## Work order
Pick each line containing the word "Glutamate" out of the data below.

(Stored records)
□ □ □ □ □ □ □

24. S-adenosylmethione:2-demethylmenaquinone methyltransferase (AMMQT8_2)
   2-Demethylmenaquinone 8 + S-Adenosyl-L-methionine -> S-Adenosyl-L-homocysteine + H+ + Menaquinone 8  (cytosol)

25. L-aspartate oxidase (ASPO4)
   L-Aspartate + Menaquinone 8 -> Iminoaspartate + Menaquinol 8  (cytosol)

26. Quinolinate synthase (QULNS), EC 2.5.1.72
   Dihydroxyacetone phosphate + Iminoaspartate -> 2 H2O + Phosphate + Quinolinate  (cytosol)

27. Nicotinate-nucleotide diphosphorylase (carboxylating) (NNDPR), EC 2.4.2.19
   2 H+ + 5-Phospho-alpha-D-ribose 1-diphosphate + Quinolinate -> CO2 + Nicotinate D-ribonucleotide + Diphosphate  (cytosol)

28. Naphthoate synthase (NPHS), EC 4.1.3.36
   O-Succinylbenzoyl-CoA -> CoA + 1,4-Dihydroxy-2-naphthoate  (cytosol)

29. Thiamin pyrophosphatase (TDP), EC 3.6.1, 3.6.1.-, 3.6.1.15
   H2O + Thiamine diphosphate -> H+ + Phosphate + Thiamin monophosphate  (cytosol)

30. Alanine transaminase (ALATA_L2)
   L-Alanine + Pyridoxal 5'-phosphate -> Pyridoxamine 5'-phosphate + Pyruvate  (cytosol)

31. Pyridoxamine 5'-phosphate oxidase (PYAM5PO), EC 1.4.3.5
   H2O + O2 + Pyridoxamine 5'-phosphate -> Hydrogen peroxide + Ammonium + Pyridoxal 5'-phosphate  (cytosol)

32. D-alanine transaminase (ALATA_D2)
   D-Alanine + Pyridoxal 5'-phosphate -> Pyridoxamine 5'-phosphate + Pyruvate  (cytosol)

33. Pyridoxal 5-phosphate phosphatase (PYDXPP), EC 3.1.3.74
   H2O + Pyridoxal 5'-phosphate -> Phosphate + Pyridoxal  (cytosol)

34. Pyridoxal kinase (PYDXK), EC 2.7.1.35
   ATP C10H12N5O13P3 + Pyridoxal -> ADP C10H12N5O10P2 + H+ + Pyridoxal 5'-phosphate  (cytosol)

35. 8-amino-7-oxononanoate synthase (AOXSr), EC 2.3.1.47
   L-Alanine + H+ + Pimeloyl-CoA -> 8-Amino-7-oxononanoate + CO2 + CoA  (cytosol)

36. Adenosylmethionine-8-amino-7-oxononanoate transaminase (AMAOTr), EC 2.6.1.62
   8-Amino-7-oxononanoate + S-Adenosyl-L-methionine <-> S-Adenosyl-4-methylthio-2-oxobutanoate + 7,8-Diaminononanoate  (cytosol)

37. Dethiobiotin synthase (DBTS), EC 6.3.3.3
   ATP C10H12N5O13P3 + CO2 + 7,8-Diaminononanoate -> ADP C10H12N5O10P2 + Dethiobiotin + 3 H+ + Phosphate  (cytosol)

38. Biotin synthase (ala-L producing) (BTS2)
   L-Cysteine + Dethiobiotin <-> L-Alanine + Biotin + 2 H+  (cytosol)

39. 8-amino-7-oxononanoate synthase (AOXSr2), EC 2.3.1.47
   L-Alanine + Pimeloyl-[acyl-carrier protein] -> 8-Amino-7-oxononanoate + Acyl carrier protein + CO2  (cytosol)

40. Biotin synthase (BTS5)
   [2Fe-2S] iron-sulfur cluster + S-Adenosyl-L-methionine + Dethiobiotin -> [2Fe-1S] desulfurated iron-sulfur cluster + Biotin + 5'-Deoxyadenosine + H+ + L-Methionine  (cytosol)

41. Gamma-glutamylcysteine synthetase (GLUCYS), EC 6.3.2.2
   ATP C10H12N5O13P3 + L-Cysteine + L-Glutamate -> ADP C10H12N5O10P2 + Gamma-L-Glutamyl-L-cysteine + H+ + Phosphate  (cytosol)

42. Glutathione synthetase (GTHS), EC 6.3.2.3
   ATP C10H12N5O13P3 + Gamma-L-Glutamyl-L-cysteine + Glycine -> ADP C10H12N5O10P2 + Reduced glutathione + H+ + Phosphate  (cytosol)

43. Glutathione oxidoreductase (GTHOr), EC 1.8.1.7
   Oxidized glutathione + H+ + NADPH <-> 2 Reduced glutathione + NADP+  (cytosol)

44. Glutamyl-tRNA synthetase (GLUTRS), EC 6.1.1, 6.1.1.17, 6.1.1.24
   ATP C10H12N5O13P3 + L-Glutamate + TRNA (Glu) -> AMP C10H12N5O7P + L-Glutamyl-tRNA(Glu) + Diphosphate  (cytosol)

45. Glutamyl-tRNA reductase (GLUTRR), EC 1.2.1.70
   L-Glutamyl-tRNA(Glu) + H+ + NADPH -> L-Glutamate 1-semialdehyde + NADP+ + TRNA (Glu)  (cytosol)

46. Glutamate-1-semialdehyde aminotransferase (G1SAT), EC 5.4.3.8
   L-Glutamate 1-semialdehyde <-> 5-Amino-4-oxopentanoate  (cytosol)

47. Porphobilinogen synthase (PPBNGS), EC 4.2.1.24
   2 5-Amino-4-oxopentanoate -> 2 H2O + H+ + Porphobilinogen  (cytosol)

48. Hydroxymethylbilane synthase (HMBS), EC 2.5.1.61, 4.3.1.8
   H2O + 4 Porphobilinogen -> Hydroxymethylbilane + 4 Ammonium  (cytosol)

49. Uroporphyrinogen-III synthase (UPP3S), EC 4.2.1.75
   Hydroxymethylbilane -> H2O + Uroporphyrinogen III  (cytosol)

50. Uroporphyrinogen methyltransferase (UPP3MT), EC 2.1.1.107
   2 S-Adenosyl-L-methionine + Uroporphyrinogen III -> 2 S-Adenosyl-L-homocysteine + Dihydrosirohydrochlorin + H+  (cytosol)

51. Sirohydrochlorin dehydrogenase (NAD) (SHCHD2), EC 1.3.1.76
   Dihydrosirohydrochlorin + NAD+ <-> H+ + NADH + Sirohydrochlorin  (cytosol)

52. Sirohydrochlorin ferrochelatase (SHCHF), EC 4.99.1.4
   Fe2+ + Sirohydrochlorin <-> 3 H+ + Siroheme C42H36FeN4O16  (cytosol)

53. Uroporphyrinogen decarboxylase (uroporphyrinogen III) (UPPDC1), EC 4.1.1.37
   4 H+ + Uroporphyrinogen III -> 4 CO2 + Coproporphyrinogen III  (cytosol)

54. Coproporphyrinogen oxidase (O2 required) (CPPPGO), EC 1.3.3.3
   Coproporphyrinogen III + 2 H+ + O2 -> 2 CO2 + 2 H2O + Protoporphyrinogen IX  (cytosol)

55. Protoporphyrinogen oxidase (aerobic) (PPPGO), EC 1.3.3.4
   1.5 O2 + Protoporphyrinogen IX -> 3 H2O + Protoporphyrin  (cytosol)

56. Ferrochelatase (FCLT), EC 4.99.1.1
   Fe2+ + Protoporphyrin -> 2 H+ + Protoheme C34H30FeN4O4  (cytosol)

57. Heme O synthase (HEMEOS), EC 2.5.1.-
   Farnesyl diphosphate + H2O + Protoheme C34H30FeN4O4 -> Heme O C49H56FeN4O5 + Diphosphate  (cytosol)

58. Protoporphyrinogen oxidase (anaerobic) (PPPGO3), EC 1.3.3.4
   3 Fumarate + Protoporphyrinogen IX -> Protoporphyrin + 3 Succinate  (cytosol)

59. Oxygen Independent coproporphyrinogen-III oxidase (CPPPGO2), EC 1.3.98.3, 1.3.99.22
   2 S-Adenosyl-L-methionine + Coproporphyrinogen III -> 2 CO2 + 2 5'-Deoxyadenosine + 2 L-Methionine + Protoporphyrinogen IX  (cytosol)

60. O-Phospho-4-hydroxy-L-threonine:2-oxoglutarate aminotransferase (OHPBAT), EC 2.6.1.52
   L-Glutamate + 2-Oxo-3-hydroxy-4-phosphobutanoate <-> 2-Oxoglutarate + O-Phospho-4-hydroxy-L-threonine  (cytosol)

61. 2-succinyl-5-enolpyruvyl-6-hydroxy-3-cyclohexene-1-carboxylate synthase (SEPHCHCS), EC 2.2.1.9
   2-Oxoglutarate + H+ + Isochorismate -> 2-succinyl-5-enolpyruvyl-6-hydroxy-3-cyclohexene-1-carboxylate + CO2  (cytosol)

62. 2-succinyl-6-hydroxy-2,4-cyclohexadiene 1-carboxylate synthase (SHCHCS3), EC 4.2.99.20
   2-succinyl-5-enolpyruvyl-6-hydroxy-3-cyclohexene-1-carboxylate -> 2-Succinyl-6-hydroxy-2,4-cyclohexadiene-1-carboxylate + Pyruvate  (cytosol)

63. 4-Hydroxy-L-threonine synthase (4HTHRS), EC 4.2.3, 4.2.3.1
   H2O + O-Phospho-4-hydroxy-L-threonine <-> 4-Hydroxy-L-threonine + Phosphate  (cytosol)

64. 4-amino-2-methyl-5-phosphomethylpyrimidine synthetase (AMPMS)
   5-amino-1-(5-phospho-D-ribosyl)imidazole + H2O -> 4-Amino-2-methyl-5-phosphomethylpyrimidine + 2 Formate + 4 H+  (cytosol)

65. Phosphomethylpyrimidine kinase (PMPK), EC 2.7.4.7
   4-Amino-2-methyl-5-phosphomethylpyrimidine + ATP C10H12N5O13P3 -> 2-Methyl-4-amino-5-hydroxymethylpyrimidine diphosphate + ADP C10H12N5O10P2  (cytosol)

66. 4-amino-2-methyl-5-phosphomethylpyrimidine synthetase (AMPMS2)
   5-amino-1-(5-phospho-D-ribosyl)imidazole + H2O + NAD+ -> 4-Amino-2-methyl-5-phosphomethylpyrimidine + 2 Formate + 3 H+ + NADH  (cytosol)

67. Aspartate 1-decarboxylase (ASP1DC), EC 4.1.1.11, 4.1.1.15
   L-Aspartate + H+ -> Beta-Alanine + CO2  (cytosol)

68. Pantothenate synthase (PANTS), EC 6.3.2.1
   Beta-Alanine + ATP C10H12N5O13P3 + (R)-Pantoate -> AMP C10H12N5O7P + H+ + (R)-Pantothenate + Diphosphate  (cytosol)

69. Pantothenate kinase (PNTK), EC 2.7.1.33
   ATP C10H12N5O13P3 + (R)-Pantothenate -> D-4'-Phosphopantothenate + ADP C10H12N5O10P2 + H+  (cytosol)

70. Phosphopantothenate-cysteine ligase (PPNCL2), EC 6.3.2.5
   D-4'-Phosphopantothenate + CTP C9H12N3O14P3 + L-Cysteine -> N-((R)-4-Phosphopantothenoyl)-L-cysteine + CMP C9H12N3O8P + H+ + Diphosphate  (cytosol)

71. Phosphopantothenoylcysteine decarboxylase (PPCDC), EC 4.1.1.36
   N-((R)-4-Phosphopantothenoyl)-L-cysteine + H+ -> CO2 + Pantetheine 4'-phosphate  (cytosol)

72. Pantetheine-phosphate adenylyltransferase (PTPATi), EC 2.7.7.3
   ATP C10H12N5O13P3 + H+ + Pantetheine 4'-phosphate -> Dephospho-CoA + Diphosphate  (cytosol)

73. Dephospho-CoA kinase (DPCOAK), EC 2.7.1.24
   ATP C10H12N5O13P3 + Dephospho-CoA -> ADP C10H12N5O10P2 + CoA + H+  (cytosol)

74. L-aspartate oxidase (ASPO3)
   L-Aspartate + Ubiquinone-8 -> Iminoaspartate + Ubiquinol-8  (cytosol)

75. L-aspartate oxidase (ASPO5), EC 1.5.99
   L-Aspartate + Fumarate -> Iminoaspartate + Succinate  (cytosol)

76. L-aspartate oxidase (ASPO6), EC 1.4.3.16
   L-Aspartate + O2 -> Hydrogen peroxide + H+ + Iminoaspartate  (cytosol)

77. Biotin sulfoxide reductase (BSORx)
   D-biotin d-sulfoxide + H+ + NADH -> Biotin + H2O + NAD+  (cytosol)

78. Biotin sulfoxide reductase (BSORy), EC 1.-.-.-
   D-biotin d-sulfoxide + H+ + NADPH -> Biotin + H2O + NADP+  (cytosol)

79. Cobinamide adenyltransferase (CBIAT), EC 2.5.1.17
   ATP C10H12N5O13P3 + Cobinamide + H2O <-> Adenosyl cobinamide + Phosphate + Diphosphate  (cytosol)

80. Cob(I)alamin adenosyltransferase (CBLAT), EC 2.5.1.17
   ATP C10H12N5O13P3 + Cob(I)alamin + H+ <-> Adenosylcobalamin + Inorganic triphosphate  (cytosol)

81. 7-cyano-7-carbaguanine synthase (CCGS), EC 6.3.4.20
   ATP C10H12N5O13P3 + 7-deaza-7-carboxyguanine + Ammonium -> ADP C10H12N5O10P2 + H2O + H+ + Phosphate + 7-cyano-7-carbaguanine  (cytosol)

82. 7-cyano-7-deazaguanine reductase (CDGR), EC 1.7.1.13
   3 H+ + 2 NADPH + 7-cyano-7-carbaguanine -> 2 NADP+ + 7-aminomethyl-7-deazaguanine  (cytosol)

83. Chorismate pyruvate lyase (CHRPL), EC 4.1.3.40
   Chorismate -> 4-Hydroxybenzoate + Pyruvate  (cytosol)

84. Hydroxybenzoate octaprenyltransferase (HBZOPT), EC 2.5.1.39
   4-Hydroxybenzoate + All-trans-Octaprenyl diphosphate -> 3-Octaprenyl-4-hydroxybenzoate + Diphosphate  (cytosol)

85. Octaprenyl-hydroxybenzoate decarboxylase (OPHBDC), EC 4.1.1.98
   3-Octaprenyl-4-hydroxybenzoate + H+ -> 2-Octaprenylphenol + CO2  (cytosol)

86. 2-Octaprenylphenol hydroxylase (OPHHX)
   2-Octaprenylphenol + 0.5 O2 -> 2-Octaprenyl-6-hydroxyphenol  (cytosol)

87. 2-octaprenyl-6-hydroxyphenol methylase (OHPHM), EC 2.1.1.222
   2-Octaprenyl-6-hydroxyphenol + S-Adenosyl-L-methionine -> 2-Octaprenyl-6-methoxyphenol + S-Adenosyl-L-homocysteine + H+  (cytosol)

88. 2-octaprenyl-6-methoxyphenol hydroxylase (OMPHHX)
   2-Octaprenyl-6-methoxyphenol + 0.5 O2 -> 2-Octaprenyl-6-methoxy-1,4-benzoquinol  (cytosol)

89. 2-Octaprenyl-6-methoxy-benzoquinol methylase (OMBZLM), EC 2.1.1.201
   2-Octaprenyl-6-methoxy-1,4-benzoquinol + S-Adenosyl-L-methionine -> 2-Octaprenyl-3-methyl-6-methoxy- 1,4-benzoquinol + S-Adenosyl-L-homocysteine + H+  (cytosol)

□ □ □ □ □ □ □

## Response
   ATP C10H12N5O13P3 + L-Cysteine + L-Glutamate -> ADP C10H12N5O10P2 + Gamma-L-Glutamyl-L-cysteine + H+ + Phosphate  (cytosol)
   ATP C10H12N5O13P3 + L-Glutamate + TRNA (Glu) -> AMP C10H12N5O7P + L-Glutamyl-tRNA(Glu) + Diphosphate  (cytosol)
   L-Glutamyl-tRNA(Glu) + H+ + NADPH -> L-Glutamate 1-semialdehyde + NADP+ + TRNA (Glu)  (cytosol)
46. Glutamate-1-semialdehyde aminotransferase (G1SAT), EC 5.4.3.8
   L-Glutamate 1-semialdehyde <-> 5-Amino-4-oxopentanoate  (cytosol)
   L-Glutamate + 2-Oxo-3-hydroxy-4-phosphobutanoate <-> 2-Oxoglutarate + O-Phospho-4-hydroxy-L-threonine  (cytosol)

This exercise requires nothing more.